(Your objective) Take the entries below and print, exactly, the stretch from the line containing "CLDN18 (132769870): claudin-18 [K06087]" through the line containing "LAMA5 (132772769): laminin, alpha", both included.

========================

Acarbose and validamycin biosynthesis - Magnetococcus marinus
KEGG pathway mgm00525
Organism: Magnetococcus marinus (Prokaryotes > Bacteria > other Pseudomonadota > Magnetococcus)
Class: Metabolism > Biosynthesis of other secondary metabolites

Reactions:
* D-Glucose 1-phosphate => dTDP-glucose. dTTP + D-Glucose 1-phosphate <=> Diphosphate + dTDP-glucose (R02328, EC 2.7.7.24). Catalysed by glucose-1-phosphate thymidylyltransferase: Mmc1_1406.
* dTDP-glucose => dTDP-4-oxo-6-deoxy-D-glucose. dTDP-glucose <=> dTDP-4-oxo-6-deoxy-D-glucose + H2O (R06513, EC 4.2.1.46). Catalysed by dTDP-glucose 4,6-dehydratase: Mmc1_1405.
Ligand: INSL3
Organism: Sus scrofa
Protein name: Insulin-like 3

Receptors in cell-cell communication lists:
- RXFP1: listed by ConnectomeDB2025; inferred from the human pair; PMID 16411781
- RXFP2: listed by ConnectomeDB2025; inferred from the human pair; PMID 12114498, 15649866, 16411781, 20560146
- RXFP3: listed by ConnectomeDB2025; inferred from the human pair; PMID 16411781
Pathway: Cornified envelope formation - Anolis sagrei ordinatus (Brown anole)
KEGG pathway asao04382
Organism: Anolis sagrei ordinatus (Brown anole) (Eukaryotes > Animals > Reptiles > Squamata)
Class: Organismal Systems > Development and regeneration

## Interactions and regulation (reference wiring, genes placed by orthology)
Key: -> activation, -| inhibition, => induced expression, =| repressed expression, --- binding, -+- dissociation, ..> indirect effect, -/- lost interaction, ... state change.
Ultra-long-chain omega-hydroxy fatty acid --- the complex of 132768373 [KRT2] + 132774788 [DSG2]/132774787 [DSG4]

## Genes
SPTLC2 (132763951): serine palmitoyltransferase 2 isoform X1 [K00654; EC 2.3.1.50]
SPTLC1 (132767269): serine palmitoyltransferase 1 [K00654; EC 2.3.1.50]
SPTLC3 (132781646): LOW QUALITY PROTEIN: serine palmitoyltransferase 3 [K00654; EC 2.3.1.50]
UGCG (132765417): ceramide glucosyltransferase [K00720; EC 2.4.1.80]
GBA1 (132764125): lysosomal acid glucosylceramidase [K01201; EC 3.2.1.45]
132764137: lysosomal acid glucosylceramidase-like [K01201; EC 3.2.1.45]
132764528: lysosomal acid glucosylceramidase-like [K01201; EC 3.2.1.45]
132764607: lysosomal acid glucosylceramidase-like [K01201; EC 3.2.1.45]
FURIN (132762460): furin [K01349; EC 3.4.21.75]
132761299: calpain-1 catalytic subunit-like [K01367; EC 3.4.22.52]
132761300: calpain-1 catalytic subunit [K01367; EC 3.4.22.52]
CAPN1 (132764284): calpain-1 catalytic subunit [K01367; EC 3.4.22.52]
BLMH (132763310): bleomycin hydrolase [K01372; EC 3.4.22.40]
PADI2 (132764735): protein-arginine deiminase type-2 [K01481; EC 3.5.3.15]
132764736: protein-arginine deiminase type-3-like [K01481; EC 3.5.3.15]
HAL (132776077): histidine ammonia-lyase isoform X1 [K01745; EC 4.3.1.3]
PPP2R1A (132780269): serine/threonine-protein phosphatase 2A 65 kDa regulatory subunit A alpha isoform [K03456]
PPP2R2B (132768836): serine/threonine-protein phosphatase 2A 55 kDa regulatory subunit B beta isoform isoform X1 [K04354]
PPP2R2D (132771060): serine/threonine-protein phosphatase 2A 55 kDa regulatory subunit B delta isoform [K04354]
PPP2R2C (132776409): protein phosphatase 2, regulatory subunit B, gamma isoform X1 [K04354]
PPP2R2A (132782449): serine/threonine-protein phosphatase 2A 55 kDa regulatory subunit B alpha isoform isoform X1 [K04354]
PPP2CB (132768146): serine/threonine-protein phosphatase 2A catalytic subunit beta isoform [K04382; EC 3.1.3.16]
PPP2CA (132768883): serine/threonine-protein phosphatase 2A catalytic subunit alpha isoform isoform X1 [K04382; EC 3.1.3.16]
KDSR (132774530): 3-ketodihydrosphingosine reductase [K04708; EC 1.1.1.102]
TGM1 (132777599): protein-glutamine gamma-glutamyltransferase K [K05619; EC 2.3.2.13]
132772624: protein-glutamine gamma-glutamyltransferase E-like [K05620; EC 2.3.2.13]
132772626: protein-glutamine gamma-glutamyltransferase E-like [K05620; EC 2.3.2.13]
132772628: protein-glutamine gamma-glutamyltransferase E-like [K05620; EC 2.3.2.13]
132772913: protein-glutamine gamma-glutamyltransferase E-like [K05620; EC 2.3.2.13]
132772630: uncharacterized protein LOC132772630 [K05622; EC 2.3.2.13]
ABCA12 (132778433): glucosylceramide transporter ABCA12 [K05646]
TJP1 (132762618): tight junction protein 1 [K05701]
CLDN20 (132761075): claudin-20 [K06087]
CLDN2 (132762921): claudin-2 [K06087]
132763315: claudin-3-like [K06087]
CLDN3 (132763316): claudin-3 [K06087]
132763317: claudin-4-like [K06087]
132763882: claudin-9-like [K06087]
CLDN19 (132764713): claudin-19 [K06087]
132764913: claudin-16-like [K06087]
CLDN23 (132766510): claudin-23 [K06087]
CLDN16 (132769823): claudin-16 [K06087]
CLDN18 (132769870): claudin-18 [K06087]
CLDN14 (132770017): claudin-14 [K06087]
132770021: claudin-8-like [K06087]
132770022: claudin-8-like [K06087]
CLDN34 (132770231): claudin-34 [K06087]
CLDN1 (132770369): claudin-1 [K06087]
CLDN11 (132770511): claudin-11 [K06087]
132770827: claudin-15-like isoform X1 [K06087]
CLDN10 (132771448): claudin-10 [K06087]
132775454: putative claudin-24 [K06087]
CLDN7 (132777534): claudin-7 [K06087]
CLDN15 (132777686): claudin-15 [K06087]
132777994: claudin-9-like [K06087]
132777995: claudin-4-like [K06087]
CLDN12 (132778864): claudin-12 [K06087]
CLDN5 (132781597): claudin-5 [K06087]
132782520: claudin-22-like [K06087]
OCLN (132767097): occludin [K06088]
132781735: occludin [K06088]
COL4A5 (132762953): collagen type IV alpha [K06237]
132763216: collagen type IV alpha [K06237]
COL4A3 (132770663): collagen type IV alpha [K06237]
COL4A4 (132770664): collagen type IV alpha [K06237]
COL4A2 (132781053): collagen type IV alpha [K06237]
COL4A1 (132781061): collagen type IV alpha [K06237]
LAMA5 (132772769): laminin, alpha 3/5 [K06240]
LAMA3 (132773489): laminin, alpha 3/5 [K06240]
LAMB3 (132773586): laminin, beta 3 [K06244]
LAMC2 (132774399): laminin, gamma 2 [K06246]
ITGA6 (132776933): integrin alpha-6 isoform X1 [K06485]
ITGB4 (132768608): integrin beta-4 isoform X1 [K06525]
132774788: desmoglein 2 [K07597]
132774787: desmoglein 4 [K07599]
COL17A1 (132770921): collagen type XVII alpha [K07603]
132778235: keratin, type I cytoskeletal 14-like [K07604]
132778238: keratin, type I cytoskeletal 10-like [K07604]
132778245: keratin, type I cytoskeletal 12-like [K07604]
132778252: keratin, type I cytoskeletal 47 kDa-like [K07604]
132768373: keratin, type II cytoskeletal 3-like [K07605]
PRSS8 (132777747): prostasin [K08664; EC 3.4.21.-]
132778006: prostasin [K08664; EC 3.4.21.-]
ST14 (132782429): suppressor of tumorigenicity 14 protein [K08670; EC 3.4.21.109]
PCSK6 (132762474): proprotein convertase subtilisin/kexin type 6 [K08672; EC 3.4.21.-]
EPHX2 (132761640): bifunctional epoxide hydrolase 2 [K08726; EC 3.3.2.10, 3.1.3.76]
SLC27A4 (132763572): long-chain fatty acid transport protein 4 [K08745; EC 6.2.1.-]
SLC27A1 (132768197): long-chain fatty acid transport protein 1 [K08745; EC 6.2.1.-]
JUP (132778231): junction plakoglobin [K10056]
ELOVL1 (132773813): elongation of very long chain fatty acids protein 1 [K10247; EC 2.3.1.199]
ELOVL4 (132760756): elongation of very long chain fatty acids protein 4 [K10249; EC 2.3.1.199]
DSP (132774575): desmoplakin [K10381]
DST (132760698): dystonin [K10382]
EVPL (132768593): envoplakin [K10383]
PPL (132781970): periplakin [K10386]
PKP1 (132773327): plakophilin 1 [K10387]
PLEC (132773566): plectin [K10388]
PPP2R3C (132765057): serine/threonine-protein phosphatase 2A regulatory subunit B'' subunit gamma [K11583]
PPP2R3A (132770778): serine/threonine-protein phosphatase 2A regulatory subunit B'' subunit alpha isoform X1 [K11583]
PPP2R3B (132771626): serine/threonine-protein phosphatase 2A regulatory subunit B'' subunit beta isoform X1 [K11583]
PPP2R5E (132761402): serine/threonine-protein phosphatase 2A 56 kDa regulatory subunit epsilon isoform isoform X1 [K11584]
PPP2R5A (132761439): serine/threonine-protein phosphatase 2A 56 kDa regulatory subunit alpha isoform [K11584]
PPP2R5D (132761519): serine/threonine-protein phosphatase 2A 56 kDa regulatory subunit delta isoform isoform X1 [K11584]
PPP2R5C (132762327): serine/threonine-protein phosphatase 2A 56 kDa regulatory subunit gamma isoform isoform X1 [K11584]
PPP2R5B (132764063): serine/threonine-protein phosphatase 2A 56 kDa regulatory subunit beta isoform [K11584]
PKP2 (132775678): plakophilin 2 [K12642]
ABHD5 (132778656): 1-acylglycerol-3-phosphate O-acyltransferase ABHD5 [K13699; EC 2.3.1.51]
COL7A1 (132769307): collagen type VII alpha [K16628]
132773752: omega-hydroxyceramide transacylase-like isoform X1 [K16813; EC 2.3.1.296]
GBA2 (132766795): non-lysosomal glucosylceramidase [K17108; EC 3.2.1.45]
S100A10 (132764214): protein S100-A10 [K17274]
132768002: ultra-long-chain fatty acid omega-hydroxylase-like isoform X1 [K17731; EC 1.14.14.177]
132768003: ultra-long-chain fatty acid omega-hydroxylase-like isoform X1 [K17731; EC 1.14.14.177]
132777569: hydroperoxide isomerase ALOXE3-like [K18684; EC 4.2.1.152, 5.4.4.7]
132777570: hydroperoxide isomerase ALOXE3-like [K18684; EC 4.2.1.152, 5.4.4.7]
132777571: hydroperoxide isomerase ALOXE3-like [K18684; EC 4.2.1.152, 5.4.4.7]
132777572: hydroperoxide isomerase ALOXE3-like [K18684; EC 4.2.1.152, 5.4.4.7]
132777573: hydroperoxide isomerase ALOXE3-like [K18684; EC 4.2.1.152, 5.4.4.7]
132777574: arachidonate 12-lipoxygenase, 12R-type-like [K18684; EC 4.2.1.152, 5.4.4.7]
132777575: polyunsaturated fatty acid lipoxygenase ALOX15B-like [K18684; EC 4.2.1.152, 5.4.4.7]
132777576: polyunsaturated fatty acid lipoxygenase ALOX15B-like [K18684; EC 4.2.1.152, 5.4.4.7]
132779184: hydroperoxide isomerase ALOXE3-like [K18684; EC 4.2.1.152, 5.4.4.7]
132779297: hydroperoxide isomerase ALOXE3-like [K18684; EC 4.2.1.152, 5.4.4.7]
132764221: protein S100-A7-like [K21128]
132764595: protein MRP-126-like [K21128]
S100A1 (132764462): protein S100-A1 [K23758]
132764112: protein S100-A5 [K23762]
132764460: protein S100-A6 [K23764]
132764114: protein S100-A11/13 [K23765]
S100A16 (132764113): protein S100-A16 [K23768]
CERS3 (132762562): ceramide synthase 3 isoform X1 [K24622; EC 2.3.1.297, 2.3.1.298]
132764499: small proline-rich protein [K28331]
132764526: kazrin [K28344]
PKP3 (132771730): plakophilin 3 [K28841]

========================

(Completed task)
CLDN18 (132769870): claudin-18 [K06087]
CLDN14 (132770017): claudin-14 [K06087]
132770021: claudin-8-like [K06087]
132770022: claudin-8-like [K06087]
CLDN34 (132770231): claudin-34 [K06087]
CLDN1 (132770369): claudin-1 [K06087]
CLDN11 (132770511): claudin-11 [K06087]
132770827: claudin-15-like isoform X1 [K06087]
CLDN10 (132771448): claudin-10 [K06087]
132775454: putative claudin-24 [K06087]
CLDN7 (132777534): claudin-7 [K06087]
CLDN15 (132777686): claudin-15 [K06087]
132777994: claudin-9-like [K06087]
132777995: claudin-4-like [K06087]
CLDN12 (132778864): claudin-12 [K06087]
CLDN5 (132781597): claudin-5 [K06087]
132782520: claudin-22-like [K06087]
OCLN (132767097): occludin [K06088]
132781735: occludin [K06088]
COL4A5 (132762953): collagen type IV alpha [K06237]
132763216: collagen type IV alpha [K06237]
COL4A3 (132770663): collagen type IV alpha [K06237]
COL4A4 (132770664): collagen type IV alpha [K06237]
COL4A2 (132781053): collagen type IV alpha [K06237]
COL4A1 (132781061): collagen type IV alpha [K06237]
LAMA5 (132772769): laminin, alpha 3/5 [K06240]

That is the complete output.